Ma queste donne non hanno potuto avere voce come movimento organizzato che ne rappresentasse le istanze e bisogni. Per il governo non sono state neanche un comma nei vari Dpcm, se non per rafforzare praticamente, ideologicamente il loro ruolo d'origine, e attuale, nella, per la famiglia, per cui sia per il governo che per i sindacati il massimo è portare avanti o proporre misure di "conciliazione", che per le donne significa "doppia fregatura", perchè comunque devono fare doppio lavoro - pensiamo allo smart working, che sta diventando un simbolo moderno (ma tanto antico: vedi il lavoro a domicilio) di più lavoro salariato e più lavoro casalingo, di assistenza.
Ma la prepotenza con cui è tornata la condizione delle donne proletarie è in un certo senso un bene. L'emergenza coronavirus ha posto in maniera netta e senza scampo che questo sistema capitalista è la causa e il cancro dell'umanità, e che le donne non hanno da aspettarsi niente da esso ma hanno da rompere le catene che si fanno sempre più strette.
E non è un caso che sono state, anche nei mesi di emergenza, le lavoratrici, le precarie, le proletarie, la maggioranza delle donne che non ce la fa a vivere ad aver ripreso la scena! 

Anche i mass media oggi tornano a parlare, a fare statistiche, sulla grave, discriminata condizione delle donne: operaie licenziate o messe in cassintegrazione con la scusa del Covid, selezionate spesso all'insegna della discriminazione verso chi non sta ai nuovi ritmi o verso chi pretende i diritti; un lavoro precario che non trovano più; lavoratrici della sanità a rischio perenne coronavirus e superstressate di lavoro; lavoro fatto con sofferenza (l'uso di mascherine per ore ed ore, nel commercio, nei pubblici esercizi, ecc., invece di portare ad abbassare i ritmi ed aumentare le pause, i padroni pretendono il contrario); il falso e indegno aiuto dei bonus bebè, dei miseri aumenti ai congedi parentali che non reintegrano il salario perso e a casa stanno comunque e soprattutto le donne; come l'elemosina dei buoni spesa; ma non basta, ora riprendono gli attacchi su tutti i fronti, in primis sul diritto d'aborto, già di fatto negato a tante donne nel periodo del lockdown, ecc. E i numeri e i troppi casi in aumento di donne uccise per la convivenza forzata gridano vendetta...

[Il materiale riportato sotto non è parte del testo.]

Organism: Cicer arietinum. Proteins placed by automatic annotation (unreviewed entries).

Sub-pathway: D-ribose 5-phosphate from D-ribulose 5-phosphate (non-oxidative stage)
Step 1 of 1: ribose-5-phosphate isomerase (EC 5.3.1.6). Genes: LOC101515148 (A0A1S2XAW0), LOC101498920 (A0A1S2XUF2), LOC101494582 (A0A1S2XZH2)
  aldehydo-D-ribose 5-phosphate = D-ribulose 5-phosphate [RHEA:14657]

Sub-pathway: D-glyceraldehyde 3-phosphate and beta-D-fructose 6-phosphate from D-ribose 5-phosphate and D-xylulose 5-phosphate (non-oxidative stage)
Step 2 of 3: transaldolase (EC 2.2.1.2). Genes: LOC101507457 (A0A1S2XJF9), LOC101501711 (A0A1S2YEY5)
  D-sedoheptulose 7-phosphate + D-glyceraldehyde 3-phosphate = D-erythrose 4-phosphate + beta-D-fructose 6-phosphate [RHEA:17053]

Sub-pathway: D-ribulose 5-phosphate from D-glucose 6-phosphate (oxidative stage)
Step 1 of 3: glucose-6-phosphate dehydrogenase (NADP(+)) (EC 1.1.1.49); glucose-6-phosphate dehydrogenase [NAD(P)(+)] (EC 1.1.1.363). Genes: LOC101495934 (A0A1S2XHT7), LOC101505505 (A0A1S2XMT5), LOC101498020 (A0A1S2XPS3), LOC101503278 (A0A1S2XU14), LOC101494735 (A0A1S2YUX8)
  D-glucose 6-phosphate + NADP(+) = 6-phospho-D-glucono-1,5-lactone + NADPH + H(+) [RHEA:15841]
Step 2 of 3: 6-phosphogluconolactonase (EC 3.1.1.31). Genes: LOC101492815 (A0A1S2XJB9), LOC101506745 (A0A1S2Y2R9), LOC101506419 (A0A1S2Y3V7), LOC101501393 (A0A1S2YCA1)
  6-phospho-D-glucono-1,5-lactone + H2O = 6-phospho-D-gluconate + H(+) [RHEA:12556]
Step 3 of 3: phosphogluconate dehydrogenase (NADP(+)-dependent, decarboxylating) (EC 1.1.1.44). Genes: LOC101509898 (A0A1S2XNB3), LOC101506872 (A0A1S2YEI9)
  6-phospho-D-gluconate + NADP(+) = D-ribulose 5-phosphate + CO2 + NADPH [RHEA:10116]

Not placed at a step:
Other members. Genes: LOC101500332 (A0A1S2Z8A1)

Pathway: pentose phosphate pathway (carbohydrate degradation) in Cicer arietinum.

Ma ciò che è importante è che sono le lavoratrici, le proletarie ad aver ripreso la scena con le loro lotte, anche in questo periodo pandemico. Certo sono ancora poche, ma sono l'avanguardia, un
esempio per tutte; dalle lavoratrici della sanità che hanno comunque, in tanti modi, portato fuori la loro durissima realtà di sfruttamento, di contagi, fino ai troppi casi di morte; alle lavoratrici delle scuole costrette al lavoro in casa ma senza certo futuro; alle precarie delle mense, delle pulizie, degli asili, dei servizi di assistenza scolastici, che hanno lottato sempre da Palermo, a Taranto; alle lavoratrici delle Poste che hanno atto il primo sciopero nazionale dopo il lockdown, ecc.
E anche qui sono state soprattutto le operaie la punta più avanzata: come le combattive operaie, quasi tutte immigrate, della Montello.

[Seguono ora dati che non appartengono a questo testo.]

Organism: Okibacterium fritillariae. Proteins placed by automatic annotation (unreviewed entries).

Sub-pathway: D-glyceraldehyde 3-phosphate and beta-D-fructose 6-phosphate from D-ribose 5-phosphate and D-xylulose 5-phosphate (non-oxidative stage)
Step 2 of 3: transaldolase (EC 2.2.1.2). Genes: tal (SAMN06309945_1608, A0A1T5JJG4)
  D-sedoheptulose 7-phosphate + D-glyceraldehyde 3-phosphate = D-erythrose 4-phosphate + beta-D-fructose 6-phosphate [RHEA:17053]

Sub-pathway: D-ribulose 5-phosphate from D-glucose 6-phosphate (oxidative stage)
Step 1 of 3: glucose-6-phosphate dehydrogenase (NADP(+)) (EC 1.1.1.49); glucose-6-phosphate dehydrogenase [NAD(P)(+)] (EC 1.1.1.363). Genes: zwf (SAMN06309945_1606, A0A1T5JJ90), zwf (SAMN06309945_1824, A0A1T5JSD1)
  D-glucose 6-phosphate + NADP(+) = 6-phospho-D-glucono-1,5-lactone + NADPH + H(+) [RHEA:15841]
Step 2 of 3: 6-phosphogluconolactonase (EC 3.1.1.31). Genes: pgl (SAMN06309945_1604, A0A1T5JK02)
  6-phospho-D-glucono-1,5-lactone + H2O = 6-phospho-D-gluconate + H(+) [RHEA:12556]
Step 3 of 3: phosphogluconate dehydrogenase (NADP(+)-dependent, decarboxylating) (EC 1.1.1.44). Genes: SAMN06309945_1028 (A0A1T5IZ52)
  6-phospho-D-gluconate + NADP(+) = D-ribulose 5-phosphate + CO2 + NADPH [RHEA:10116]

Pathway: pentose phosphate pathway (carbohydrate degradation) in Okibacterium fritillariae.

Queste combattenti non si sono fermate sia dalle case, sia sui posti di lavoro, sia appena possibile con gli scioperi, nei presidi, nelle piazze. Queste sono le "eroine"! 
Sono state e sono un avamposto dell'altro movimento delle donne necessario: il movimento femminista proletario rivoluzionario. 

Queste donne non possono tornare alla “normalità”!
L'emergenza coronavirus per le donne è stata usata per riproporre in tutto il loro portato di doppia oppressione, doppio sfruttamento, patriarcalismo, morte..., la questione di sempre: il ruolo nella società borghese della famiglia, della proprietà privata, dello Stato/governo al servizio del capitale.
A tutto questa "nera normalità" vogliamo e dobbiamo porre la “anormalità” della rivoluzione!
La questione è rivoluzione o “normalità”. Non più come prima!
La crisi pandemica ed economica sta mostrando ancora di più la necessità, per un avanzamento generale della lotta delle donne sui diversi piani, della comprensione e della necessità dell'emergenza del femminismo proletario.